A melody is created from the relationship of individual notes. Likewise, the meaning of a movie or TV show is derived from the relationship of shots.

The relationship between a series of shots creates a sequence. The shower scene in Psycho is part of a sequence that begins with Norman Bates peering through a peephole in his office and ends with him sinking a body-laden car in the swamp.

In shooting a sequence, try to build a story. At its simplest level, a story has a beginning, middle, and end. It becomes more interesting if conflict is introduced and resolved.

In a sequence showing children decorating a Christmas tree, start with the first few ornaments going on the tree. Shoot the children adding more in the middle, and end with the star placed with a flourish upon the top. There-you’ve created a story.

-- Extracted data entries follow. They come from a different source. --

Paper: PMC6776511
Source: Rummagene, which extracts columns of genes from supplementary tables. Genes are given as human symbols even where the study used another organism, and not in the table's order.

Column: 41598_2019_50718_MOESM4_ESM.xlsx-stroma-symbol_hsa
Caption: Among the 110 proteins resulting from homology mapping between the two species (Supplemental Table **S3**)  Supplementary table S3
Genes (104): LDHA, ASPN, HSPA5, ALB, DCN, KERA, CLU, LGALS1, AHNAK, KRT14, RPS27A, CFH, SRPX2, PPIA, GC, TGFBI, TUBA1A, TNC, PSAP, ANXA1, APOH, PRELP, GSTP1, EFEMP1, FTH1, DPT, APOE, HSP90B1, PCOLCE, HSPA8, PGAM1, BGN, YWHAZ, GSN, COL1A2, COL6A3, AGRN, FGA, TXN, S100A6, ALDOA, PRDX6, SH3BGRL, HSPG2, THBS1, SFN, MYH9, TF, COL1A1, ANXA5, LTF, PRDX5, COL6A1, ALDH3A1, DBI, THBS4, C3, OGN, PKM, SERPINA3, TXNDC5, FN1, PGK1, GAPDH, ENO1, KNG1, FLNA, REXO2, PDIA4, TKT, KRT12, ANXA2, KRT5, FMOD, COL7A1, HSP90AB1, APCS, FBLN5, LRP1, APOA1, TUBB4B, H2BC15, LGALS3BP, LMNA, LUM, VCL, COL6A2, TAGLN2, FTL, PDIA3, HTRA1, PLEC, UBC, SERPINA1, ITGB1, CD44, MYDGF, PTGDS, ACTB, P4HB, ECM1, SERPINF1, POSTN, TXN2

Column: 41598_2019_Article_50718.nxml--Unnamed_0
Caption: of these proteins were upregulated in the murine sutured and human CNV samples (Table **2**)  ECM proteins with a common expression changes in mouse and humanLFCTNCFN1DCNLUMCOL6A1COL6A2COL6A3
Genes (7): DCN, FN1, COL6A1, TNC, COL6A2, LUM, COL6A3

Column: 41598_2019_50718_MOESM3_ESM.xls-Core_Matrisome_Hs-Gene_Symbol; 41598_2019_50718_MOESM3_ESM.xls-Corneal_stroma_vs_Core_matr-Gene_Symbol
Caption: ECM regulator proteins, 14 ECM affiliated proteins and 17 secreted factors (Supplemental Tables S1C, **S2**)  Supplementary table S2
Genes (272): MFAP1, THSD4, OTOG, COL6A3, SLIT2, PXDN, EMILIN2, LTBP2, COL9A1, COL19A1, COL14A1, COL4A5, THBS2, LTBP3, RSPO3, COL22A1, LTBP1, COL1A1, CILP, TNXB, COL1A2, ABI3BP, DMBT1, LUM, PRG4, MGP, MFAP3, POMZP3, INTS14, SPARCL1, VIT, PCOLCE, FGL2, NTNG1, HMCN2, PXDNL, TSKU, RSPO1, MATN4, OIT3, FNDC8, COLQ, NID1, COL17A1, KERA, SLIT1, PAPLN, ZP4, LGI3, HMCN1, COMP, TNN, FNDC1, COL21A1, COL12A1, ELSPBP1, FBN3, FGG, SPOCK3, GLDN, IGFBP6, CRELD2, CCN2, NTN1, NTN5, COL18A1, CRISPLD2, FMOD, LAMC3, MFAP2, VCAN, TNR, BCAN, FGL1, NELL2, HAPLN1, TINAGL1, CILP2, VWF, EFEMP1, IGFBP5, DPT, COL28A1, COL4A6, AMELX, COL20A1, COL6A6, CCN5, THBS3, ECM1, SPOCK2, SMOC1, DCN, COL27A1, SVEP1, LAMA1, DMP1, LAMB2, ECM2, FBN2, OGN, TECTA, CCN1, MATN3, LAMA3, FGB, THBS4, VWA2, NDNF, AMELY, SPON2, INTS6L, PRELP, NTN4, BSPH1, COL5A2, LGI1, SPOCK1, COCH, VWA1, TNFAIP6, ZP2, VWA5A, MATN2, NTN3, EPYC, COL9A3, LAMB4, FBN1, CTHRC1, LRG1, VWA3A, COL4A2, RSPO4, LAMA5, NID2, RELN, HAPLN3, ELN, PRG3, SPON1, FBLN2, OMD, COL15A1, IGFBPL1, VWA3B, TSPEAR, KCP, SLIT3, EGFLAM, SRGN, COL7A1, THBS1, NYX, DSPP, COL23A1, POSTN, IGFBP7, SBSPON, CRISPLD1, NELL1, TINAG, ACAN, BGLAP, COL6A1, AEBP1, COL2A1, SRPX2, SNED1, OPTC, MMRN2, MFAP4, SPARC, ZP3, CDCP2, EFEMP2, COL4A3, MXRA5, EMID1, VWA5B1, OTOL1, GAS6, COL5A3, SPP1, COL26A1, CHADL, SRPX, PRG2, ZPLD1, MATN1, AMBN, COL4A1, HAPLN2, COL8A2, EMILIN1, MFAP5, ADIPOQ, COL3A1, BGN, FRAS1, HAPLN4, LTBP4, TECTB, IGFALS, MMRN1, VWCE, CHAD, EDIL3, LAMC2, COL8A1, COL13A1, ANOS1, SMOC2, CCN6, COL24A1, COL16A1, MEPE, TGFBI, COL6A5, FGA, LAMC1, NCAN, IGFBP1, TNC, ASPN, COL4A4, IBSP, COL11A2, CRELD1, PODNL1, NTNG2, EMILIN3, CRIM1, AGRN, IGFBP4, IGFBP2, IGSF10, LGI2, VTN, PODN, BMPER, FNDC7, COL9A2, COL10A1, FBLN1, IGFBP3, ESM1, MFGE8, LAMB3, ZP1, VWDE, IMPG1, VWA7, FBLN7, LAMA4, LAMA2, PCOLCE2, RSPO2, COL25A1, COL5A1, COL11A1, COL6A2, CCN4, EYS, LGI4, NPNT, LAMB1, HSPG2, IMPG2, VWA5B2, FN1, FBLN5

Column: 41598_2019_50718_MOESM3_ESM.xls-Matrisome_associated_Hs-Gene_Symbol; 41598_2019_50718_MOESM3_ESM.xls-Corneal_stroma_vs_Matr_ass-Gene_Symbol
Caption: ECM regulator proteins, 14 ECM affiliated proteins and 17 secreted factors (Supplemental Tables S1C, **S2**)  Supplementary table S2
Genes (750): FGF18, FSTL1, PRSS2, SCUBE1, PRSS1, AMBP, TGM2, CCL25, WNT10A, MMP10, C1QTNF5, MMP13, FASLG, MUCL1, BMP8A, SEMA6D, FGF14, LGALS9B, CXCL9, CSHL1, C1QL2, PI3, MMP26, SERPINF1, FREM2, TNFSF8, INS, IL24, FAM20C, IFNE, FGF3, TLL1, MUC5AC, IFNA17, CTSO, CX3CL1, LGALS13, SFTPB, FAM20A, SLPI, XCL2, INSL5, GPC2, F13A1, PF4, SEMA6C, CLEC11A, CXCL1, MMP24, ISM1, SHH, CXCL3, ANGPTL2, VWC2L, CELA2B, LIF, SERPINB13, ANGPT1, SERPINB3, SERPINB5, ADAMTSL3, SERPINA1, CCL22, LOXL1, SERPINB9, TGM6, C1QTNF6, ANXA11, WNT4, FGFBP2, PAPPA, NTF3, SEMA7A, CFC1, XCL1, CTSG, SERPINB12, WNT7A, SERPINC1, LGALS9, CD209, SERPINI1, HPX, SERPINB8, IL17A, CTSS, CLEC2A, EGFL8, MASP1, ITIH2, IL22, BMP15, SFRP2, ANXA9, PAMR1, IFNB1, ST14, CBLN3, ADAMTS7, CHRDL2, S100A5, IFNA4, CCL27, CST1, CRLF1, HGF, LOXL4, IL17D, PTN, LGALS16, CSF3, CXCL14, FCN2, SEMA6B, CLEC14A, TNFSF15, ANXA4, WNT8B, ADAM12, C1QTNF1, CLEC4C, BMP5, ADAMTS15, F7, SEMA3G, S100G, LGALS1, IGF2, PAPPA2, S100A11, ANXA8L1, GREM1, HYAL1, ADAM9, ADAMTS8, FGF23, BMP8B, LGALS3, CCBE1, CXCL2, C1QTNF4, CXCL12, S100A14, TGM3, MMP20, EPGN, ADAMTS4, INSL6, INSL3, MMP28, MUC22, F9, IL9, CCL4L2, MMP3, CCL28, FAM20B, TPO, GPC5, TNFSF12, SULF1, HHIP, TGFB1, CLEC4D, ADAMTS12, LEP, PLXNA2, F2, PSPN, SERPINE3, TNF, GDF5, PLXNC1, ADAM23, CTSF, SFTA2, CLEC7A, ADAMTS18, PLG, ADAM21, AGT, C1QTNF8, PLXNA4, SCUBE3, REG3A, OGFOD2, S100A6, CCL4L1, GDF11, CTSC, CST11, LMAN1, TNFSF9, S100A4, BTC, CCL24, SFTPA1, PDGFC, LTA, CSH1, EGF, WNT9A, HTRA4, GDF10, SEMA4F, LTB, ANGPTL7, LGALS9C, IHH, PDGFD, FGF2, ITIH3, IL11, MUC7, CSTB, CFC1B, PARM1, SEMA3D, IL1B, ANXA10, IL38, FCN3, BMP2, NRTN, CLEC17A, CTSV, CXCL10, TGM5, REG4, FREM1, SDC2, ADAMTS9, ELFN2, IFNA8, WNT11, IFNW1, SERPINE2, ADAM28, HBEGF, OVGP1, C1QB, ARTN, MSTN, PRL, CLEC4F, ADAMTS1, MEGF9, CTSK, GDF2, LGALSL, MEGF6, IL25, INS-IGF2, CCL26, RPTN, SDC3, PCSK6, S100B, IL13, SDC4, IL6, NODAL, CHRDL1, TNFSF14, TGFB3, CST5, LPA, SERPINB6, VEGFA, ANGPTL3, HCFC1, SEMA3A, ADAMTSL2, FRZB, HGFAC, CCL15, INHBC, CPAMD8, MEGF10, ADAMTS13, EGLN3, WNT1, AMH, FGF5, LGALS12, BMP6, CCL2, HMSD, ADAMTS17, SDC1, P4HTM, LOXL2, CCL7, CSTA, CPN2, SERPINA3, IGF1, C1QL3, CCL13, CLEC1A, CLEC3A, CLEC18B, WNT7B, S100A7, GDNF, ANXA3, ADAMTS10, FGF19, ELFN1, WIF1, IL12B, KNG1, FGF8, CTSE, SERPINA6, TNFSF13, CXCL5, CCL4, COLEC12, MMP16, MMP25, SERPINB1, PCSK5, CHRD, MST1, TIMP3, EBI3, WNT8A, MEGF8, IL1A, SEMA4G, ADAM20, ADAMTS6, WNT9B, NRG3, CSF2, ELANE, S100A13, VEGFB, IL36RN, P4HA3, KY, S100A9, CNTF, HPSE, IL16, SERPIND1, S100Z, SEMA5B, CSTL1, MUC13, SEMA4D, ITIH6, C1QL1, ADAM19, CBLN4, CRNN, ADAMTS5, CLCF1, IL19, IL7, SERPINB7, FGF16, CLC, COLEC10, IL17F, TGM1, HRG, MUC8, PLXNA1, GDF6, CLEC18A, CBLN2, SERPING1, CST6, SPAM1, CELA1, ANGPTL6, PDGFB, MUC4, CST9, EDA, IFNK, KAZALD1, MEGF11, C1QTNF3, LEFTY2, NRG2, CTSL, FGF6, GPC4, TNFSF10, SERPINA10, CCL14, ADAMTS20, CRHBP, SEMA4C, INHBA, SERPINB11, CCL21, ADAM29, F13B, PLXDC1, LGALS7, TMPRSS15, CST4, VEGFC, IFNA14, LGALS4, CLEC2D, ANGPTL4, TNFSF4, LOXL3, FREM3, PPBP, NGLY1, CST7, IL37, CLEC4E, LEFTY1, BMP7, BMP3, MBL2, CBLN1, LOX, F12, SERPINI2, SERPINA9, PLOD2, CRIPTO, ITIH1, ITLN2, IL34, HCFC2, CLEC3B, ITIH4, MMP11, CLEC2L, ADAM8, WNT5A, C17orf58, CCL8, PF4V1, AREG, IFNA5, P3H2, SFTPC, IL36B, TNFSF11, A2M, HTRA3, CTSA, IFNG, ANXA6, CCL3, FSTL3, CLEC19A, CST9L, FGF22, REG1B, MMP8, IL4, CST3, ISM2, S100A2, ANXA1, CCL23, ADAM15, CELA3B, WNT2B, ADAM11, IFNA21, SEMA5A, CLEC4A, NTF4, GDF3, SEMA4B, HPSE2, REG1A, S100A3, IL5, CCL11, FGF21, IFNA13, SEMA3B, FGF4, ADAM32, ZFP91, IL12A, IL17C, HYAL3, ADAM33, IL15, SERPINA12, IL18, BRINP2, GDF9, SULF2, ANGPT2, TNFSF13B, IL17B, PDGFA, CTSZ, ADAMTS14, IL36A, WNT5B, IL20, TGM4, ADAMTS3, P4HA1, LGALS8, INHBB, MASP2, SERPINF2, SFTPD, SERPINB10, NRG1, PLXNB2, OPRPN, ANXA13, IL3, MMP17, CLEC4G, PLAU, MEP1B, ANXA7, NRG4, CXCL13, IL2, GDF7, ITIH5, CLEC6A, EPO, IL10, GDF1, SERPINH1, PLOD1, ANGPTL1, ADAMTS16, IL36G, ANXA2, MUC2, BDNF, TNFSF18, CTF1, IFNA10, CSH2, FGF1, CSPG4, SFTPA2, PGF, CLEC1B, SERPINA11, A2ML1, SERPINB2, CTSW, ADAM17, TIMP1, ITLN1, CXCL11, ADAM30, MUC17, WNT10B, GRIFIN, PRSS12, CXCL6, PLAT, MMP1, CSF1, EGLN1, TIMP2, S100A1, FGF13, C1QC, SEMA3E, SFRP4, IFNA1, S100A16, LGALS14, PLXND1, SFRP1, MUC15, GDF15, CLEC18C, MUC1, LMAN1L, TLL2, IFNA2, GPC3, ADAMDEC1, CTSD, PIK3IP1, F10, PLOD3, CSPG5, GPC6, MMP2, C1QTNF9, CELA3A, WNT2, S100A7A, DHH, CST8, MMP21, IL26, MEP1A, COLEC11, ADAMTSL1, PLXNB3, FGF12, OGFOD1, CCL5, TCHH, TGM7, CCL18, CRLF3, ADAMTS2, SEMA6A, MUC19, CELA2A, SERPINA7, MMP27, TGFA, MMP9, MMP15, NGF, FST, SFRP5, HABP2, EMCN, TGFB2, MMP14, HYAL2, ADAM18, EREG, MUC21, CCL20, SERPINE1, KITLG, WNT6, WNT3, BMP4, PLXDC2, FLG, ANGPTL5, C1QL4, CTSH, CST2, SEMA3F, SEMA4A, MUC5B, BMP10, VEGFD, IL23A, P4HA2, SCUBE2, CLEC12B, SERPINB4, MMP19, ANXA5, S100A12, P3H3, IFNA16, IFNA6, ADAMTSL5, LGALS2, C1QTNF9B, VWC2, P3H1, INHA, REG3G, FLT3LG, C1QTNF2, CCL3L3, FGF7, PLXNB1, CLEC12A, MDK, MMP12, S100P, PLXNA3, OSM, EGLN2, PRSS3, ADAMTSL4, PZP, ADAM22, GPC1, INHBE, CCL16, MUC3A, MUC6, ADAMTS19, EGFL7, FGF17, THPO, FLG2, GH1, CLEC4M, WFIKKN1, SERPINA2, EGFL6, CCL19, SEMA3C, WNT16, ADAM2, CLEC9A, SERPINA5, FGF9, S100A8, CTSB, CCL17, FGFBP1, BRINP3, ADAM10, S100A10, BMP1, CLEC10A, GH2, CLEC2B, ANGPT4, C1QA, CXCL8, IL1RN, C1QTNF7, FGF11, MUC16, TIMP4, WNT3A, ADAM7, SERPINA4, MUC12, ANXA8, MMP23B, FGF20, TCHHL1, IFNA7, WFIKKN2, CLEC5A, MUC20, FGFBP3, CD109, CCL1, MMP7, HRNR, HTRA1, ASTL, HYAL4, FCN1, FGF10
Paper: PMC7751641
Gene lists read by software from the paper's tables and supplementary files (Rummagene). Names were converted to human gene symbols, whatever the organism studied; row order is not kept.

Column: Table3_v1.XLSX-Sheet1-Unnamed_2
Caption: Click here for additional data file
Genes (100): ACACA, ACHE, ADH1B, ADRA1A, AHR, AHSA1, AKR1B1, ALOX5, AR, BCL2, BDNF, BIRC5, CASP3, CASP8, CASP9, CAV1, CCNB1, CCND1, CETP, CHEK2, CHRM1, CHRM2, CHRM3, CHRM4, CHRNA2, COL3A1, CRP, CTSD, CYP1A1, CYP1B1, CYP3A4, DCAF5, DIO1, DNPEP, DUOX2, EGFR, EIF6, ELK1, ERBB2, ERBB3, ESR1, F7, FABP1, FCER2, FOS, GABRA1, GSK3B, GSTM1, GSTM2, GSTP1, HIF1A, HK2, HSF1, HSPB1, ICAM1, IGF2, IGFBP3, IL6, INS, IRF1, ITGB2, LPL, MGAM, MYC, NCOA1, NCOA2, NFE2L2, NFKBIA, NOS3, NPEPPS, NQO1, NR1I3, PAM, PARP1, PGR, PLAU, PON1, POR, PPARG, PRKCA, PRSS1, PSMD3, PTGER3, PTGS1, RAF1, RASA1, RASSF1, RB1, RELA, RUNX1T1, RUNX2, SELE, SLC2A2, SLC2A4, TBXA2R, TEP1, TP63, UCP2, VCAM1, VEGFA

Column: Table7_v1.XLSX-Sheet1-Supplementary_Table_S7_Details_of_the_PPI_network
Caption: Click here for additional data file
Genes (78): ACACA, ACHE, ADRA1A, AHR, AKR1B1, ALOX5, AR, BCL2, BDNF, BIRC5, CASP3, CASP8, CASP9, CAV1, CCNB1, CCND1, CHEK2, CHRM2, CHRNA2, CIDEA, COL3A1, CRP, CYP1A1, CYP1B1, CYP3A4, EGFR, ELK1, ERBB2, ERBB3, ESR1, F7, FABP1, FOS, GSK3B, GSTM1, GSTP1, HIF1A, HK2, HSF1, HSPB1, ICAM1, IGF2, IGFBP3, IL6, INS, IRF1, ITGB2, LPL, MGAM, MYC, NCOA1, NCOA2, NFE2L2, NOS3, NQO1, NR1I3, PARP1, PGR, PLAU, PON1, POR, PPARG, PRKCA, PTGS1, RAF1, RASA1, RASSF1, RB1, RELA, RUNX2, SELE, SLC2A2, SLC2A4, TBXA2R, TP63, UCP2, VCAM1, VEGFA

Column: Table7_v1.XLSX-Sheet1-Unnamed_1
Caption: Click here for additional data file
Genes (80): ACHE, ADH1B, ADRA1A, AHR, AKR1B1, ALOX5, AR, BCL2, BDNF, BIRC5, CASP3, CASP8, CASP9, CAV1, CCNB1, CCND1, CETP, CHEK2, CHRM3, CHRNA2, CIDEA, COL3A1, CRP, CTSD, CYP1A1, CYP3A4, EGFR, ERBB2, ERBB3, ESR1, F7, FABP1, FOS, GSK3B, GSTM1, GSTP1, HIF1A, HK2, HSF1, HSPB1, ICAM1, IGF2, IGFBP3, IL6, INS, IRF1, ITGB2, LPL, MGAM, NCOA1, NCOA2, NFE2L2, NFKBIA, NOS3, NQO1, NR1I3, PAM, PARP1, PGR, PLAU, PON1, POR, PPARG, PRKCA, PTGER3, PTGS1, RAF1, RASA1, RASSF1, RB1, RELA, RUNX2, SELE, SLC2A2, SLC2A4, TBXA2R, TP63, UCP2, VCAM1, VEGFA

Column: Table5_v1.XLSX-Sheet1-Supplementary_Table_S5_The_overlapping_gene_symbols_between_disease_obesity_and_drug_ZBM
Caption: Click here for additional data file
Genes (87): ACACA, ACHE, ADH1B, ADRA1A, AHR, AKR1B1, ALOX5, AR, BCL2, BDNF, BIRC5, CASP3, CASP8, CASP9, CAV1, CCNB1, CCND1, CETP, CHEK2, CHRM2, CHRM3, CHRNA2, COL3A1, CRP, CTSD, CYP1A1, CYP1B1, CYP3A4, EGFR, EIF6, ELK1, ERBB2, ERBB3, ESR1, F7, FABP1, FOS, GABRA1, GSK3B, GSTM1, GSTP1, HIF1A, HK2, HSF1, HSPB1, ICAM1, IGF2, IGFBP3, IL6, INS, IRF1, ITGB2, LPL, MGAM, MYC, NCOA1, NCOA2, NFE2L2, NFKBIA, NOS3, NQO1, NR1I3, PAM, PARP1, PGR, PLAU, PON1, POR, PPARG, PRKCA, PTGER3, PTGS1, RAF1, RASA1, RASSF1, RB1, RELA, RUNX1T1, RUNX2, SELE, SLC2A2, SLC2A4, TBXA2R, TP63, UCP2, VCAM1, VEGFA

If the baby pulls the ornaments off as quick as older children put them on, you have conflict and a potential source of humor.

In shooting a sequence, first choose a point of view. Then start with an establishing shot. Keep your shots short, no longer than it takes the audience to grasp the action. Vary the distances and angles of your shots. Use medium shots and closeups. Avoid using the zoom; concentrate on a series of individual shots.

The techniques mentioned here are those professionals spend lifetimes trying to perfect. Don’t expect to master them on your next shoot.